If you’re a mother or mother-to-be who has asked any of the above questions, Slater will seem like a kindred spirit with whom you can let your guard down. And if you’ve ever longed to snarl at self-righteous types who preach incessantly about the benefits of natural birth and breastfeeding, and the dangers of epidurals or any kind of pain relief, she offers relief, too. Her encounter, for example, with an unsympathetic and smug ante-natal instructor is exhilaratingly scary, hilarious and heartening. Slater can be aggressive and perverse, quarrelsome and stubborn, but what a comfort that is when she’s on your side.

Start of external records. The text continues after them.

ANKRD17, ANKRD18A, ANKRD18DP, ANKRD2, ANKRD20A5P, ANKRD36, ANKRD36B, ANKRD39, ANKRD53, ANKRD6, ANTXR1, ANXA2P2, ANXA2R, ANXA3, AOC2, AP3M2, AP4B1, AP4E1, AP5S1, APBA1, APBB2, API5, APLN, APMAP, APOA1,
APOA5, APOB, APOBEC1, APOBEC3B, APOE, APOL5, APOO, AQP7, ARF5, ARFGAP2, ARG2, ARHGAP22, ARHGAP27, ARHGAP4, ARHGAP42, ARHGEF12, ARHGEF16, ARHGEF17, ARHGEF40, ARK2N, ARL2, ARL2-SNX15, ARL4A, ARL5C, ARL6IP6,
ARL8B, ARMC12, ARMC5, ARPC3, ARRB2, ARRDC3, ART4, ARTN, ASB6, ASB9P1, ASF1A, ASF1B, ASGR1, ASIC1, ASNSD1, ASTL, ATF1, ATF7IP, ATG101, ATG13, ATG16L1, ATG16L2, ATL1, ATMIN, ATN1,
ATOSB, ATP1B3, ATP2B4, ATP5MC2, ATP5MJ, ATP6V0CP3, ATP6V0D1, ATP6V0E1, ATP6V1A, ATP6V1G2, ATP8B2, ATXN1, ATXN7L3B, AURKAIP1, AVIL, AVPR1A, AZGP1P1, B3GALT6, B3GAT2, B3GLCT, B4GALNT1, B4GALT4, B4GALT6, BAIAP2L1, BARX2,
BASP1, BASP1-AS1, BATF2, BATF3, BAZ2A, BBS10, BCAS4, BCL2L1, BCL2L14, BCL6B, BCO2, BCR, BCRP2, BCS1L, BDH2, BECN1, BEND6, BEST4, BHLHE41, BHMT, BICDL2, BICDL3P, BIVM, BLCAP, BLTP2,
BLVRB, BMP1, BNIP1, BNIP2, BOLA3, BOLA3-DT, BPI, BRAP, BRD8, BRF2, BRS3, BTBD17, BTBD18, BTC, BTF3, BTG1, C10orf120, C11orf24, C11orf86, C12orf42, C12orf56, C12orf57, C15orf40, C16orf86, C19orf12,
C1orf115, C1orf220, C1orf52, C1QBP, C1QC, C1QL4, C1R, C1RL, C1RL-AS1, C1S, C20orf203, C3orf18, C3orf36, C3orf49, C6orf89, C8G, C9orf163, CA11, CA14, CAB39, CABLES2, CACNA1S, CACNB3, CACYBP, CALB1,
CALB2, CALCB, CALHM5, CAMK2D, CAMLG, CAMTA2, CAPN1, CARM1, CARMIL1, CARMIL2, CASKIN1, CASKIN2, CASP10, CASP7, CASP8, CATIP, CATSPERG, CATSPERZ, CBL, CBX6, CCBE1, CCDC124, CCDC142, CCDC144A, CCDC144BP,
CCDC144CP, CCDC149, CCDC171, CCDC175, CCDC184, CCDC43, CCDC59, CCDC6, CCDC71L, CCDC73, CCDC83, CCDC85A, CCDC85B, CCDC87, CCDC88C, CCDC97, CCER1, CCL1, CCL27, CCN1, CCN2, CCN3, CCNB2, CCPG1, CCR1,
CCR10, CCR5, CCS, CCT2, CD14, CD160, CD164, CD1B, CD209, CD274, CD276, CD300LB, CD300LG, CD6, CD80, CD8A, CDAN1, CDC20B, CDC34, CDC37, CDC40, CDC42EP2, CDC73, CDH1, CDH22,
CDH24, CDK14, CDK17, CDK3, CDK5RAP3, CDK9, CDKL4, CDKN2B, CDON, CDRT15P3, CDS2, CEACAM1, CEACAM5, CEACAM8, CEBPB, CEBPD, CEBPE, CELSR1, CEMIP, CEMIP2, CENPB, CENPN, CENPS, CENPS-CORT, CEP120,
CEP135, CEP70, CEP85, CERCAM, CERS1, CES3, CFAP126, CFAP157, CFAP210, CFAP276, CFAP299, CFAP52, CFAP77, CFLAR-AS1, CFP, CFTR, CGNL1, CHAF1A, CHD1L, CHD9, CHP1, CHPF, CHRNE, CHST13, CHST2,
CHST7, CIAO1, CIAO3, CIART, CILK1, CIMIP5, CITED4, CKB, CLCN3, CLDN1, CLDN2, CLEC11A, CLEC12B, CLPB, CLSTN2, CLTB, CLU, CLUL1, CMKLR1, CMTM3, CNEP1R1, CNIH1, CNNM2, CNOT11, CNTFR,
CNTNAP1, COBLL1, COG1, COG2, COIL, COL12A1, COL13A1, COL14A1, COL16A1, COL1A1, COL1A2, COL20A1, COL22A1, COL26A1, COL27A1, COL8A2, COL9A2, COMMD2, COMTD1, COPZ1, COX14, COX6A1, COXFA4L2, COXFA4L3, CPEB3,
CPED1, CPN2, CPNE2, CPNE4, CPNE7, CPNE8, CPS1-IT1, CPZ, CRABP2, CRACR2A, CRB2, CRBN, CREB3L2, CREB5, CRELD1, CREM, CRH, CRIM1, CRIP1, CRY1, CRYM, CRYZ, CSF3, CSHL1, CSNK1A1,
CSNK1G1, CST9, CT45A1, CT45A6, CT62, CTCF, CTCFL, CTHRC1, CTNNA3, CTSO, CTTNBP2NL, CTXN1, CXCL1, CXCL12, CXorf58, CYB561D1, CYB5R1, CYC1, CYP1B1, CYP27B1, CYP46A1, CYREN, DACT3, DAGLA, DAPK2,
DCLK3, DCLRE1B, DCTN1, DCTN6, DCTPP1, DDX11L10, DDX11L2, DDX18, DDX23, DDX27, DDX47, DEAF1, DECR1, DEF6, DEFB121, DENND1C, DENND2C, DENND4B, DENR, DEPTOR, DGKA, DHRS13, DHRS3, DHRS4L1, DHX8,
DIAPH1, DIP2B, DIPK1A, DIRC3, DKK1, DLK2, DLL4, DLX2, DMAC2, DMTN, DNAAF2, DNAAF3, DNAH7, DNAJB2, DNAJC11, DNAJC22, DNASE1, DNER, DNLZ, DNM2, DNMT3A, DOC2GP, DOCK5, DOCK6, DOK2,
DOP1A, DPAGT1, DPP3, DPYSL5, DRC12, DRC2, DRD1, DRD3, DTL, DTWD2, DTX4, DUSP1, DUSP11, DUSP16, DUSP23, DVL1, DYNLL2, DYRK3, EARS2, ECE2, ECEL1P2, ECHDC2, EDAR, EDEM2, EDN1,
EEF1D, EEF2, EEF2K, EEIG2, EFCAB10, EFHD1, EFNA4, EFNB1, EFNB2, EGR1, EGR2, EHBP1L1, EHD2, EID2B, EIF1B, EIF2D, EIF2S3, EIF3F, EIF3G, ELAPOR1, ELAVL3, ELF3, ELF5, ELFN1, ELFN2,
ELK4, ELL3, ELMO3, ELN, ELOA2, ELOF1, ELOVL4, EML3, EMP2, ENC1, ENKD1, ENOSF1, ENOX1, ENTREP2, EOMES, EPB41L4A, EPB41L4A-AS1, EPB41L4B, EPC1, EPGN, EPHA1, EPHA4, EPHB1, EPHB3, EPHB6,
EPHX1, EPOR, EPPIN, EPPIN-WFDC6, ERBB2, ERBB3, ERCC4, ERCC5, ERLIN2, ERMN, ESAM, ESPN, ESRP1, ESRRA, ESS2, ESYT1, EVI5L, EXD1, EXOG, EXOSC8, EXT2, F10, F13B, F5, FADS1,
FAF2, FAM133B, FAM167A, FAM167B, FAM177B, FAM184A, FAM194C, FAM201A, FAM217B, FAM220A, FAM225A, FAM225B, FAM229B, FAM241B, FAM50B, FAM53B, FAM66C, FAM89B, FATE1, FBXO34, FBXO43, FBXO7, FBXW5, FCHSD2, FCSK,
FDPS, FEM1A, FERMT3, FES, FFAR1, FGF1, FGF18, FGF19, FGF7, FGF8, FGFBP2, FGFBP3, FGFR1, FHIP2A, FHOD3, FIBCD1, FIBP, FIGLA, FIMP1, FITM2, FJX1, FKBP7, FLJ25758, FLJ33534, FLJ45513,
FLNA, FLNB, FLRT3, FLT3LG, FLVCR2, FMNL3, FMO4, FNDC5, FNDC8, FNTB, FOXA1, FOXA2, FOXD2, FOXS1, FRAS1, FRG1, FRMD3, FRS2, FRS3, FRYL, FSTL4, FTSJ1, FUCA1, FUCA2, FXN,
FXR2, FXYD3, FXYD7, FYB2, GAD1, GADD45B, GADD45G, GALK1, GALNS, GALNT12, GALNT13, GALNT14, GALNT16, GALNT4, GALT, GAREM2, GASK1B, GATAD1, GBA1LP, GBA3, GBX1, GCG, GCH1, GCLM, GDF1,
GDF5, GDPD2, GFER, GFI1B, GFM1, GGA1, GGT7, GH1, GH2, GHRLOS, GINS4, GIPC3, GJC1, GJC3, GJD3, GLB1L2, GLCE, GLI1, GLIPR1L1, GLIS2, GLOD5, GLRA2, GLTPD2, GMIP, GNA14,
GNAI1, GNAT1, GNPDA1, GOLT1A, GORASP2, GOSR1, GPATCH4, GPER1, GPR108, GPR142, GPR156, GPR160, GPR3, GPR35, GPR37L1, GPRC5B, GPRIN1, GPX8, GRAMD1C, GRB2, GRIK2, GRIK4, GRIN2A, GRIN3B, GRK5,
GRM8, GRN, GRPR, GRWD1, GSDMB, GSE1, GSS, GSTA4, GUCY2EP, GUSBP4, GUSBP5, H19, H2AC25, H2AZ1, H3P6, HAO2, HAPLN1, HAPLN2, HAPLN3, HARBI1, HAS2, HAS3, HAUS7, HAX1, HBQ1,
HCN2, HCRTR1, HDAC10, HDDC3, HDHD5, HEBP2, HEPACAM2, HERC5, HES3, HES4, HEXIM1, HEYL, HGFAC, HGSNAT, HIBCH, HIC1, HIF1AN, HINT3, HIPK2, HM13, HMGB3P1, HNF1A-AS1, HNRNPUL1, HOOK2, HOXA10,
HOXA10-HOXA9, HOXC10, HPCA, HPD, HPX, HRK, HROB, HS3ST3B1, HS3ST5, HSD17B10, HSD17B14, HSD17B6, HSD3B7, HTR1A, HTR3B, HYAL2, ICAM1, IDE, IDH1, IDUA, IFNG, IFT22, IFT38, IFT46, IGBP1,
IGF2, IGFBP3, IGFBP5, IGFBP6, IGSF11, IL12A, IL12B, IL19, IL20, IL27, IL36R, IL6, IL6R, IMP3, ING5, INKA1, INPP4B, INPP5K, INSL6, INSR, INSRR, INSYN2B, INTS1, INTS7, IPO13,
IPO9, IQCN, IQGAP2, IRF4, IRF9, IRGM, IRGQ, IRX6, ISCU, ISG20L2, ISLR2, ISY1, ISY1-RAB43, ITFG2, ITGA1, ITGA10, ITLN2, ITPRIPL2, JADE1, JADE3, JAG1, KAT5, KATNBL1, KAZALD1, KBTBD13,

I also like the way she constantly offers us interesting titbits to exclaim over and wonder about. I especially love the story of buried placentas continuing to grow, under the influence of the massive amounts of oestrogen they contain, extending up to 30 miles underground. It’s an amazing story, like something out of a sci-fi novel, and to me, it conveys all the wonders and horrors of pregnancy, motherhood and womanhood – all that power and glory. I wonder why not more pregnant women are as prickly and difficult as I am!
Slater is as prickly as they come, and I love this. I love her defiance, her cynicism and her pessimism; her belligerence, her disbelief and her grudging love. Most of all, I love her vivid, fleshy words that give the most basic actions a wildly sensuous, earthy flavour. Her “un-motherly” description of her baby’s “dripping pink” mouth I find adorable.
I wish there were more books like this one, describing the strange, changeable country that is motherhood. It’s not all warm snuggles and sweet smiles, warn the usual tomes aimed at parents-to-be. But what are sore nipples and sleepless nights compared with the loss of identity and feelings of isolation that often come with being a parent, and especially a mother?
It’s just a shame that, because they are experienced by Slater, these emotions may be construed by some as simply the symptoms of an unbalanced mind. We need more “sane” women to speak up and write about the “dark” side of motherhood. Post-natal depression aside, women need to know it’s okay and normal not to always feel 100% about being a mum.